Durante muito tempo, o foro por prerrogativa de função era considerado uma regalia, tanto que ficou conhecido como foro privilegiado. A tramitação das denúncias era mais lenta e o recebimento exige a avaliação de um colegiado. Políticos envolvidos em crimes buscavam um mandato para garantir a proteção.
Hoje a visão é oposta. Deputados e senadores temem ser julgados pelo Supremo Tribunal Federal (STF). Tanto que há um movimento para a aprovação de uma Proposta de Emenda Constitucional (PEC), de autoria do deputado Sóstenes Cavalcante (PL-RJ), para reformar o sistema de foro no país.
A matéria tem o apoio de vários parlamentares para quem o tema se trata de uma defesa das prerrogativas parlamentares. "Nos últimos anos, houve uma mudança na quantidade e qualidade dessas ações no STF graças às inúmeras operações de combate à corrupção", avalia o advogado Melilo Dinis. "Vemos uma maior leniência das instâncias inferiores do que no Supremo. Os ministros têm julgado com rigor e não se preocupam com a repercussão na opinião pública", acredita.
Um dos benefícios que esses congressistas buscam é o duplo grau de jurisdição para que possam recorrer de decisões. No caso das denúncias envolvendo os atos antidemocráticos de 8 de janeiro, por exemplo, o grande temor dos réus é uma condenação a penas altas, já que não há nenhuma instância superior para reavaliar o caso.
Em algumas situações, o foro especial também foi considerado um meio para postergar a conclusão de processos. O ex-governador e ex-deputado Ronaldo Cunha Lima morreu em 2012 sem nunca ter sido julgado por uma tentativa de homicídio ocorrida quase 20 anos antes.

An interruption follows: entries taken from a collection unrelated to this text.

One subsystem of ecModel (Yeast-Species-GEMs, ec_Lachancea_thermotolerans_GEM), a genome-scale metabolic model of Lachancea thermotolerans: 33 reactions and 16 genes.

1. homocitrate synthase, EC 2.3.3.14
   2-oxoglutarate + acetyl-CoA + H2O → CoA + H+ + homocitrate  (nucleus)
   Genes: C5E265_LACTC or C5E265_LACTC

2. homocitrate synthase, EC 2.3.3.14
   2-oxoglutarate + acetyl-CoA + H2O → CoA + H+ + homocitrate  (mitochondrion)
   Genes: C5E265_LACTC or C5E265_LACTC

3. 2-methylcitrate dehydratase (arm)
   homocitrate → pmet_r_0027  (mitochondrion)
   Genes: C5DI88_LACTC or C5DIB0_LACTC

4. 2-methylcitrate dehydratase (No1)
   pmet_r_0027 [mitochondrion] + 0.00011111 prot_C5DI88 [cytoplasm] → but-1-ene-1,2,4-tricarboxylic acid [mitochondrion] + H2O [mitochondrion]
   Genes: C5DI88_LACTC

5. homoacontinate hydratase (arm)
   but-1-ene-1,2,4-tricarboxylic acid + H2O → pmet_r_0542  (mitochondrion)
   Genes: C5DI88_LACTC or C5DGA3_LACTC or C5DKC8_LACTC or C5DIB0_LACTC

6. homoacontinate hydratase (No1)
   0.00011111 prot_C5DI88 [cytoplasm] + pmet_r_0542 [mitochondrion] → homoisocitrate [mitochondrion]
   Genes: C5DI88_LACTC

7. homoisocitrate dehydrogenase, EC 1.1.1.87
   homoisocitrate + NAD → 2-oxoadipic acid + CO2 + H+ + NADH  (mitochondrion)
   Genes: C5DMN7_LACTC

8. homoacontinate hydratase (reversible) (arm)
   homoisocitrate → pmet_r_0542_REV  (mitochondrion)
   Genes: C5DI88_LACTC or C5DGA3_LACTC or C5DKC8_LACTC or C5DIB0_LACTC

9. homoacontinate hydratase (reversible) (No1)
   0.00011111 prot_C5DI88 [cytoplasm] + pmet_r_0542_REV [mitochondrion] → but-1-ene-1,2,4-tricarboxylic acid [mitochondrion] + H2O [mitochondrion]
   Genes: C5DI88_LACTC

10. 2-methylcitrate dehydratase (reversible) (arm)
   but-1-ene-1,2,4-tricarboxylic acid + H2O → pmet_r_0027_REV  (mitochondrion)
   Genes: C5DI88_LACTC or C5DIB0_LACTC

11. 2-methylcitrate dehydratase (reversible) (No1)
   0.00011111 prot_C5DI88 [cytoplasm] + pmet_r_0027_REV [mitochondrion] → homocitrate [mitochondrion]
   Genes: C5DI88_LACTC

12. 2-methylcitrate dehydratase (reversible) (No2)
   0.00011111 prot_C5DIB0 [cytoplasm] + pmet_r_0027_REV [mitochondrion] → homocitrate [mitochondrion]
   Genes: C5DIB0_LACTC

13. homoacontinate hydratase (reversible) (No2)
   1.382e-10 prot_C5DGA3 [cytoplasm] + pmet_r_0542_REV [mitochondrion] → but-1-ene-1,2,4-tricarboxylic acid [mitochondrion] + H2O [mitochondrion]
   Genes: C5DGA3_LACTC

14. homoacontinate hydratase (reversible) (No3)
   1.382e-10 prot_C5DKC8 [cytoplasm] + pmet_r_0542_REV [mitochondrion] → but-1-ene-1,2,4-tricarboxylic acid [mitochondrion] + H2O [mitochondrion]
   Genes: C5DKC8_LACTC

15. homoacontinate hydratase (reversible) (No4)
   1.382e-10 prot_C5DIB0 [cytoplasm] + pmet_r_0542_REV [mitochondrion] → but-1-ene-1,2,4-tricarboxylic acid [mitochondrion] + H2O [mitochondrion]
   Genes: C5DIB0_LACTC

16. homoacontinate hydratase (No2)
   0.00037037 prot_C5DGA3 [cytoplasm] + pmet_r_0542 [mitochondrion] → homoisocitrate [mitochondrion]
   Genes: C5DGA3_LACTC

17. homoacontinate hydratase (No3)
   0.00037037 prot_C5DKC8 [cytoplasm] + pmet_r_0542 [mitochondrion] → homoisocitrate [mitochondrion]
   Genes: C5DKC8_LACTC

18. homoacontinate hydratase (No4)
   0.00011111 prot_C5DIB0 [cytoplasm] + pmet_r_0542 [mitochondrion] → homoisocitrate [mitochondrion]
   Genes: C5DIB0_LACTC

19. 2-methylcitrate dehydratase (No2)
   pmet_r_0027 [mitochondrion] + 0.00011111 prot_C5DIB0 [cytoplasm] → but-1-ene-1,2,4-tricarboxylic acid [mitochondrion] + H2O [mitochondrion]
   Genes: C5DIB0_LACTC

20. aspartate kinase (No1)
   ATP + L-aspartate + 1.2237e-06 prot_C5DBN1 → 4-phospho-L-aspartate + ADP  (cytoplasm)
   Genes: C5DBN1_LACTC

21. aspartate-semialdehyde dehydrogenase, EC 1.2.1.11
   4-phospho-L-aspartate + H+ + NADPH → L-aspartate 4-semialdehyde + NADP(+) + phosphate  (cytoplasm)
   Genes: C5DMV0_LACTC

22. homoserine dehydrogenase (NADH) (No1)
   H+ + L-aspartate 4-semialdehyde + NADH + 1.2302e-05 prot_C5DFS1 → L-homoserine + NAD  (cytoplasm)
   Genes: C5DFS1_LACTC

23. homoserine dehydrogenase (NADP) (No1)
   H+ + L-aspartate 4-semialdehyde + NADPH + 1.2302e-05 prot_C5DFS1 → L-homoserine + NADP(+)  (cytoplasm)
   Genes: C5DFS1_LACTC

24. 2-aminoadipate transaminase, EC 2.6.1.39, 2.6.1.57, 2.6.1.7
   2-oxoadipic acid + L-glutamate → 2-oxoglutarate + L-2-aminoadipate  (cytoplasm)
   Genes: C5DNT2_LACTC or C5DNT2_LACTC or C5DLN0_LACTC or C5E361_LACTC

25. phenylalanine transaminase, EC 2.6.1.39, 2.6.1.57
   2-oxoglutarate + L-phenylalanine → keto-phenylpyruvate + L-glutamate  (cytoplasm)
   Genes: C5DLN0_LACTC

26. phenylalanine transaminase (reversible), EC 2.6.1.39, 2.6.1.57
   keto-phenylpyruvate + L-glutamate → 2-oxoglutarate + L-phenylalanine  (cytoplasm)
   Genes: C5DLN0_LACTC

27. tryptophan transaminase, EC 2.6.1.39, 2.6.1.57
   2-oxoglutarate + L-tryptophan → indole-3-pyruvate + L-glutamate  (cytoplasm)
   Genes: C5DLN0_LACTC

28. saccharopine dehydrogenase (NADP, L-glutamate forming), EC 1.5.1.10
   H+ + L-allysine + L-glutamate + NADPH → H2O + L-saccharopine + NADP(+)  (cytoplasm)
   Genes: C5DC40_LACTC

29. saccharopine dehydrogenase (NAD, L-lysine forming) (No1)
   H2O + L-saccharopine + NAD + 1.4775e-05 prot_C5DDF5 → 2-oxoglutarate + H+ + L-lysine + NADH  (cytoplasm)
   Genes: C5DDF5_LACTC

30. 2-aminoadipate transaminase (reversible), EC 2.6.1.39, 2.6.1.57, 2.6.1.7
   2-oxoglutarate + L-2-aminoadipate → 2-oxoadipic acid + L-glutamate  (cytoplasm)
   Genes: C5DNT2_LACTC or C5DNT2_LACTC or C5DLN0_LACTC or C5E361_LACTC

31. tyrosine transaminase, EC 2.6.1.39, 2.6.1.57
   3-(4-hydroxyphenyl)pyruvate + L-glutamate → 2-oxoglutarate + L-tyrosine  (cytoplasm)
   Genes: C5DLN0_LACTC

32. tyrosine transaminase (reversible), EC 2.6.1.39, 2.6.1.57
   2-oxoglutarate + L-tyrosine → 3-(4-hydroxyphenyl)pyruvate + L-glutamate  (cytoplasm)
   Genes: C5DLN0_LACTC

33. L-aminoadipate-semialdehyde dehydrogenase (NADPH), EC 1.2.1.31, 1.2.1.95, 2.7.8.7
   ATP + H+ + L-2-aminoadipate + NADPH → AMP + diphosphate + L-allysine + NADP(+)  (cytoplasm)
   Genes: C5DL66_LACTC and C5DMR6_LACTC

Genes: C5DNT2_LACTC, C5DLN0_LACTC, C5E361_LACTC, C5DMV0_LACTC, C5E265_LACTC, C5DMN7_LACTC, C5DL66_LACTC, C5DMR6_LACTC, C5DC40_LACTC, C5DI88_LACTC, C5DIB0_LACTC, C5DBN1_LACTC, C5DGA3_LACTC, C5DKC8_LACTC, C5DFS1_LACTC, C5DDF5_LACTC

Subsystem: Lysine biosynthesis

Em 2007, na véspera de seu julgamento no STF, o político, então deputado federal, renunciou ao mandato, alegando que gostaria de ser tratado como qualquer cidadão.
Com a renúncia, Cunha Lima perdeu o foro privilegiado no Supremo e o processo foi enviado à Justiça comum. O relator da ação penal, ministro Joaquim Barbosa (hoje já aposentado), reagiu. "Ele tem direito de renunciar, mas é evidente a segunda intenção. O que ele fez foi impedir que a Justiça funcionasse", afirmou.

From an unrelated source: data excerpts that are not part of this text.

Organism: Capsicum annuum

Inferred computationally, by protein orthology, from the curated rice pathway; names of forms and residue numbers follow that pathway's proteins.

Steps (the source gives no order):

Step 1. Translocation of FDML1:FDML2 heterodimer
Reaction: FDML1:FDML2 heterodimer → FDML1:FDML2 heterodimer
Location: cytosol
Where:
  FDML1:FDML2 heterodimer = complex of Homologues of FDML1, Ghost homologue of FDML2
  Homologues of FDML1 = any of LOC107855623, LOC107875533, LOC107873237, LOC107874428

Step 2. Translocation of Hd3a:14-3-3 protein heterotetramer
Reaction: Hd3a:GF14C heterotetramer → Hd3a:GF14C heterotetramer
Location: cytosol
Where:
  Hd3a:GF14C heterotetramer = complex of 2 Homologues of 14-3-3 (LOC_Os02g36974), 2 Ghost homologue of Hd3a
  Homologues of 14-3-3 (LOC_Os02g36974) = any of LOC107858586, T459_11659

Genes (6): LOC107855623, LOC107858586, LOC107873237, LOC107874428, LOC107875533, T459_11659

Name of the pathway: Flower development
Plant Reactome R-CAN-9609102; GO: flower development (GO:0009908)

Part of: Reproductive structure development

O mesmo ocorreu em 2014 com o então deputado federal Eduardo Azeredo (PSDB-MG) que renunciou ao mandato quando o processo relacionado ao chamado "mensalão mineiro" estava pronto para ser julgado pelo STF, já com alegações finais do Ministério Público, defendendo a condenação. Na justiça comum, Azeredo foi condenado em primeira e segunda instâncias e chegou a ser preso.

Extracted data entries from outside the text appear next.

Complex: U1 snRNP predicted complex
Organism: Homo sapiens
Complex Portal accession: CPX-26323

Components:
SNRPB2 (U2 small nuclear ribonucleoprotein B'', UniProt P08579)
SNRNP70 (U1 small nuclear ribonucleoprotein 70 kDa, UniProt P08621)
SNRPC (U1 small nuclear ribonucleoprotein C, UniProt P09234)
GEMIN7 (Gem-associated protein 7, UniProt Q9H840)

Evidence: machine learning method evidence used in automatic assertion (ECO:0008004)
References: PMID 34819669
Abscisate biosynthesis in Senna tora

Class: Plant hormone biosynthesis. Proteins placed by automatic annotation (unreviewed entries).

Member: zeaxanthin epoxidase (EC 1.14.15.21). Genes: G2W53_019892 (A0A834TV31)
  all-trans-zeaxanthin + 4 reduced [2Fe-2S]-[ferredoxin] + 2 O2 + 4 H(+) = all-trans-violaxanthin + 4 oxidized [2Fe-2S]-[ferredoxin] + 2 H2O [RHEA:32443]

O criminalista Cleber Lopes explica que as manobras de renúncia para escapar do STF causaram um evidente incômodo entre os ministros. "Assim, fixou-se o entendimento de que a renúncia só provocava a cessação da competência se ocorresse até o fim da instrução", acrescenta. A jurisprudência foi alterada em 2010, com a renúncia do deputado Natan Donadon (PMDB-RO).